(Stored items)

Organism: Digitaria exilis
Source: MapMan bin assignment (PLAZA 5.0)

Genes assigned to this bin (5):
Dexi2B01G0033260 Dexi2A01G0034570 Dexi9A01G0034580 Dexi9B01G0033320 Dexi2A01G0034560

MapMan bin: Cellular respiration > pyruvate oxidation > mitochondrial pyruvate dehydrogenase complex > regulation > pyruvate dehydrogenase kinase
Identifier: 2.2.1.4.1
Parent terms: is a Cellular respiration > pyruvate oxidation > mitochondrial pyruvate dehydrogenase complex > regulation
Nucleotide metabolism > deoxynucleotides > salvage pathway > thymidylate kinase
Solanum tuberosum, MapMan bin assignment (PLAZA 5.0)

Identifier: 6.3.2.3
Parent terms: is a Nucleotide metabolism > deoxynucleotides > salvage pathway

Genes assigned to this bin (1):
- LOC102597929 (thymidylate kinase)
# Glycine, serine and threonine metabolism - Acidobacterium capsulatum
KEGG pathway aca00260
Organism: Acidobacterium capsulatum (Prokaryotes > Bacteria > Acidobacteriota > Acidobacterium)
Class: Metabolism > Amino acid metabolism

Threonine biosynthesis, aspartate => homoserine => threonine (module M00018, complete in this genome):
1) L-Aspartate => 4-Phospho-L-aspartate. ATP + L-Aspartate <=> ADP + 4-Phospho-L-aspartate (R00480, EC 2.7.2.4). Catalysed by aspartate kinase: ACP_1464.
2) 4-Phospho-L-aspartate => L-Aspartate 4-semialdehyde. L-Aspartate 4-semialdehyde + Orthophosphate + NADP+ <=> 4-Phospho-L-aspartate + NADPH + H+ (R02291, EC 1.2.1.11). Catalysed by aspartate-semialdehyde dehydrogenase: ACP_1016, asd (ACP_1463).
3) L-Aspartate 4-semialdehyde <=> L-Homoserine. L-Homoserine + NAD+ <=> L-Aspartate 4-semialdehyde + NADH + H+ (R01773, EC 1.1.1.3). Catalysed by homoserine dehydrogenase: ACP_0317. Alternatively: L-Homoserine + NADP+ <=> L-Aspartate 4-semialdehyde + NADPH + H+ (R01775, EC 1.1.1.3). Catalysed by homoserine dehydrogenase: ACP_0317.
4) L-Homoserine => O-Phospho-L-homoserine. ATP + L-Homoserine <=> ADP + O-Phospho-L-homoserine (R01771, EC 2.7.1.39). Catalysed by homoserine kinase: thrB (ACP_0229).
5) O-Phospho-L-homoserine => L-Threonine. O-Phospho-L-homoserine + H2O <=> L-Threonine + Orthophosphate (R01466, EC 4.2.3.1). Catalysed by threonine synthase: thrC1 (ACP_0228), thrC2 (ACP_3389), ACP_3416.

Glycine cleavage system (module M00621, complete in this genome):
1) Glycine + Lipoylprotein <=> [Protein]-S8-aminomethyldihydrolipoyllysine + CO2 (R03425, EC 1.4.4.2). Catalysed by glycine cleavage system P protein (glycine dehydrogenase) subunit 1: ACP_2098; glycine cleavage system P protein (glycine dehydrogenase) subunit 2: ACP_2099.
2) [Protein]-S8-aminomethyldihydrolipoyllysine + Tetrahydrofolate <=> Dihydrolipoylprotein + 5,10-Methylenetetrahydrofolate + Ammonia (R04125, EC 2.1.2.10). Catalysed by glycine cleavage system T protein (aminomethyltransferase): gcvT (ACP_2096).
3) Dihydrolipoylprotein => Lipoylprotein. Dihydrolipoylprotein + NAD+ <=> Lipoylprotein + NADH + H+ (R03815, EC 1.8.1.4). Catalysed by dihydrolipoyl dehydrogenase: lpdA (ACP_2857).
4) From the substrate of step 2: Glycine + Tetrahydrofolate => Ammonia + 5,10-Methylenetetrahydrofolate. Glycine + Tetrahydrofolate + NAD+ <=> 5,10-Methylenetetrahydrofolate + Ammonia + CO2 + NADH + H+ (R01221, EC 1.4.1.27). Catalysed by glycine cleavage system P protein (glycine dehydrogenase) subunit 1: ACP_2098; glycine cleavage system P protein (glycine dehydrogenase) subunit 2: ACP_2099; dihydrolipoyl dehydrogenase: lpdA; glycine cleavage system T protein (aminomethyltransferase): gcvT; glycine cleavage system H protein: gcvH (ACP_2097).

Serine biosynthesis, glycerate-3P => serine (module M00020, partly present):
1) 3-Phospho-D-glycerate <=> 3-Phosphonooxypyruvate. 3-Phospho-D-glycerate + NAD+ <=> 3-Phosphonooxypyruvate + NADH + H+ (R01513, EC 1.1.1.95). Catalysed by D-3-phosphoglycerate dehydrogenase / 2-oxoglutarate reductase: serA (ACP_2392).
2) 3-Phosphonooxypyruvate <=> O-Phospho-L-serine. Reaction R04173. No gene of this genome is placed on this step.
3) O-Phospho-L-serine => L-Serine. O-Phospho-L-serine + H2O <=> L-Serine + Orthophosphate (R00582, EC 3.1.3.3). Catalysed by phosphoserine phosphatase: serB (ACP_3085).

Further reactions:
* Glycine <=> L-Serine. 5,10-Methylenetetrahydrofolate + Glycine + H2O <=> Tetrahydrofolate + L-Serine (R00945, EC 2.1.2.1). Catalysed by glycine hydroxymethyltransferase: glyA (ACP_2846).
* L-Serine => Pyruvate. L-Serine <=> Pyruvate + Ammonia (R00220, EC 4.3.1.17, 4.3.1.19). Catalysed by L-serine dehydratase: sdaA (ACP_2311); threonine dehydratase: ilvA (ACP_1401).
* L-Threonine <=> Glycine. L-Threonine <=> Glycine + Acetaldehyde (R00751, EC 4.1.2.48). Catalysed by threonine aldolase: ltaE (ACP_0847).
* Glycine <=> L-2-Amino-3-oxobutanoic acid. Acetyl-CoA + Glycine <=> CoA + L-2-Amino-3-oxobutanoic acid (R00371, EC 2.3.1.29). Catalysed by glycine C-acetyltransferase: bioF (ACP_1916).
* Glycine <=> L-Allothreonine. L-Allothreonine <=> Glycine + Acetaldehyde (R06171, EC 4.1.2.48). Catalysed by threonine aldolase: ltaE.
* L-Allothreonine => L-2-Amino-3-oxobutanoic acid. L-Allothreonine + NADP+ <=> L-2-Amino-3-oxobutanoic acid + NADPH + H+ (R10851, EC 1.1.1.381). Catalysed by 3-hydroxy acid dehydrogenase / malonic semialdehyde reductase: ACP_1478.
* L-Threonine => 2-Oxobutanoate. L-Threonine <=> 2-Oxobutanoate + Ammonia (R00996, EC 4.3.1.19). Catalysed by threonine dehydratase: ilvA.
* L-Threonine => L-2-Amino-3-oxobutanoic acid. L-Threonine + NAD+ <=> L-2-Amino-3-oxobutanoic acid + NADH + H+ (R01465, EC 1.1.1.103). Catalysed by threonine 3-dehydrogenase: tdh (ACP_2796).
* L-Serine => Phosphatidylserine. CDP-diacylglycerol + L-Serine <=> CMP + Phosphatidylserine (R01800, EC 2.7.8.8). Catalysed by CDP-diacylglycerol---serine O-phosphatidyltransferase: pssA (ACP_1017).
* L-Serine => L-Tryptophan. L-Serine + Indoleglycerol phosphate <=> L-Tryptophan + D-Glyceraldehyde 3-phosphate + H2O (R02722, EC 4.2.1.20). Catalysed by tryptophan synthase alpha chain: trpA (ACP_1769); tryptophan synthase beta chain: trpB (ACP_1770).
* D-Glycerate => 2-Phospho-D-glycerate. D-Glycerate + ATP <=> 2-Phospho-D-glycerate + ADP (R08572, EC 2.7.1.165). Catalysed by glycerate 2-kinase: ACP_0262.
* 2-Phospho-D-glycerate <=> 3-Phospho-D-glycerate (R01518, EC 5.4.2.12). Catalysed by 2,3-bisphosphoglycerate-independent phosphoglycerate mutase: gpmI (ACP_0302).

Modules complete in this genome:
* Threonine biosynthesis, aspartate => homoserine => threonine (M00018)
* Glycine cleavage system (M00621)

• [WORK ITEM] Look above for the line holding "3) Dihydrolipoylprotein =>", then set down exactly that line and every line after it up to and including the line holding "threonine aldolase: ltaE.", with nothing else.

• [PROBLEM SOLUTION]
3) Dihydrolipoylprotein => Lipoylprotein. Dihydrolipoylprotein + NAD+ <=> Lipoylprotein + NADH + H+ (R03815, EC 1.8.1.4). Catalysed by dihydrolipoyl dehydrogenase: lpdA (ACP_2857).
4) From the substrate of step 2: Glycine + Tetrahydrofolate => Ammonia + 5,10-Methylenetetrahydrofolate. Glycine + Tetrahydrofolate + NAD+ <=> 5,10-Methylenetetrahydrofolate + Ammonia + CO2 + NADH + H+ (R01221, EC 1.4.1.27). Catalysed by glycine cleavage system P protein (glycine dehydrogenase) subunit 1: ACP_2098; glycine cleavage system P protein (glycine dehydrogenase) subunit 2: ACP_2099; dihydrolipoyl dehydrogenase: lpdA; glycine cleavage system T protein (aminomethyltransferase): gcvT; glycine cleavage system H protein: gcvH (ACP_2097).

Serine biosynthesis, glycerate-3P => serine (module M00020, partly present):
1) 3-Phospho-D-glycerate <=> 3-Phosphonooxypyruvate. 3-Phospho-D-glycerate + NAD+ <=> 3-Phosphonooxypyruvate + NADH + H+ (R01513, EC 1.1.1.95). Catalysed by D-3-phosphoglycerate dehydrogenase / 2-oxoglutarate reductase: serA (ACP_2392).
2) 3-Phosphonooxypyruvate <=> O-Phospho-L-serine. Reaction R04173. No gene of this genome is placed on this step.
3) O-Phospho-L-serine => L-Serine. O-Phospho-L-serine + H2O <=> L-Serine + Orthophosphate (R00582, EC 3.1.3.3). Catalysed by phosphoserine phosphatase: serB (ACP_3085).

Further reactions:
* Glycine <=> L-Serine. 5,10-Methylenetetrahydrofolate + Glycine + H2O <=> Tetrahydrofolate + L-Serine (R00945, EC 2.1.2.1). Catalysed by glycine hydroxymethyltransferase: glyA (ACP_2846).
* L-Serine => Pyruvate. L-Serine <=> Pyruvate + Ammonia (R00220, EC 4.3.1.17, 4.3.1.19). Catalysed by L-serine dehydratase: sdaA (ACP_2311); threonine dehydratase: ilvA (ACP_1401).
* L-Threonine <=> Glycine. L-Threonine <=> Glycine + Acetaldehyde (R00751, EC 4.1.2.48). Catalysed by threonine aldolase: ltaE (ACP_0847).
* Glycine <=> L-2-Amino-3-oxobutanoic acid. Acetyl-CoA + Glycine <=> CoA + L-2-Amino-3-oxobutanoic acid (R00371, EC 2.3.1.29). Catalysed by glycine C-acetyltransferase: bioF (ACP_1916).
* Glycine <=> L-Allothreonine. L-Allothreonine <=> Glycine + Acetaldehyde (R06171, EC 4.1.2.48). Catalysed by threonine aldolase: ltaE.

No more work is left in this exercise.